Exercise brief:
For the entries below, report every line that includes the word "Pyruvate".

Data excerpts:

2014_06_18_model (marichards/methanococcus): Valine, leucine and isoleucine biosynthesis
Organism: an organism or community that the file does not name
14 reactions and 12 genes.
The model file names no subsystems; reactions are grouped by the subsystem or pathway that their identifiers have in BiGG, VMH, KEGG or MetaCyc.

1. 3-Carboxy-3-hydroxy-4-methylpentanoate 3-methyl-2-oxobutanoate-lyase (rxn00902_c0), EC 2.3.3.13, 4.1.3.12
   Acetyl-CoA + H2O + 3-Methyl-2-oxobutanoate → H + CoA + 2-Isopropylmalate  (cytosol)
   Genes: mmp1063

2. 2-Isopropylmalate hydro-lyase (rxn02789_c0), EC 4.2.1.33
   2-Isopropylmalate ⇌ H2O + 2-Isopropylmaleate  (cytosol)
   Genes: mmp136 or mmp1149

3. 3-Isopropylmalate hydro-lyase (rxn02811_c0), EC 4.2.1.33
   3-Isopropylmalate ⇌ H2O + 2-Isopropylmaleate  (cytosol)
   Genes: mmp01149 and mmp0136

4. (R)-2,3-Dihydroxy-3-methylpentanoate hydro-lyase (rxn03437_c0), EC 4.2.1.9
   2_3-Dihydroxy-3-methylvalerate → H2O + 3MOP  (cytosol)
   Genes: mmp0318

5. 3-Isopropylmalate:NAD+ oxidoreductase (rxn03062_c0), EC 1.1.1.85
   NAD + 3-Isopropylmalate ⇌ H + NADH + 2-isopropyl-3-oxosuccinate  (cytosol)
   Genes: mmp0539

6. 2-Oxo-4-methyl-3-carboxypentanoate decarboxylation (rxn01208_c0)
   H + 2-isopropyl-3-oxosuccinate → CO2 + 4MOP  (cytosol)

7. (R)-2,3-Dihydroxy-3-methylpentanoate:NADP+ oxidoreductase (rxn03435_c0), EC 1.1.1.86
   NADP + 2_3-Dihydroxy-3-methylvalerate ⇌ H + NADPH + R-3-Hydroxy-3-methyl-2-oxopentanoate  (cytosol)
   Genes: mmp0654

8. (S)-2-Aceto-2-hydroxybutanoate:NADP+ oxidoreductase (isomerizing) (rxn03436_c0), EC 1.1.1.86, 5.4.99.3
   2-Aceto-2-hydroxybutanoate ⇌ R-3-Hydroxy-3-methyl-2-oxopentanoate  (cytosol)
   Genes: mmp0654

9. (R)-2,3-Dihydroxy-3-methylbutanoate:NADP+ oxidoreductase (rxn03068_c0), EC 1.1.1.86
   NADP + 2_3-Dihydroxy-isovalerate ⇌ H + NADPH + 2-Oxo-3-hydroxyisovalerate  (cytosol)
   Genes: mmp0654

10. Citramalate_synthase (rxn05109_c0), EC 2.3.1.182
   Acetyl-CoA + H2O + Pyruvate → H + CoA + Citramalate  (cytosol)
   Genes: mmp1018

11. (R)-2-Methylmalate hydro-lyase (rxn02749_c0), EC 4.2.1.35
   Citramalate ⇌ H2O + Citraconate  (cytosol)
   Genes: mmp1149

12. Isopropylmalate_isomerase (rxn02751_c0)
   H2O + Citraconate ⇌ D-erythro-3-methylmalate  (cytosol)
   Genes: mmp1480

13. Methylmalate_dehydrogenase (rxn00735_c0), EC 1.1.1.85
   NAD + D-erythro-3-methylmalate ⇌ CO2 + NADH + 2-Oxobutyrate  (cytosol)
   Genes: mmp0539

14. 2-aceto-2-hydroxybutanoate synthase (rxn08043_c0), EC 2.2.1.6
   H + Pyruvate + 2-Oxobutyrate → CO2 + 2-Aceto-2-hydroxybutanoate  (cytosol)
   Genes: mmp0650 or mmp0651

Answer for the task:
   Acetyl-CoA + H2O + Pyruvate → H + CoA + Citramalate  (cytosol)
   H + Pyruvate + 2-Oxobutyrate → CO2 + 2-Aceto-2-hydroxybutanoate  (cytosol)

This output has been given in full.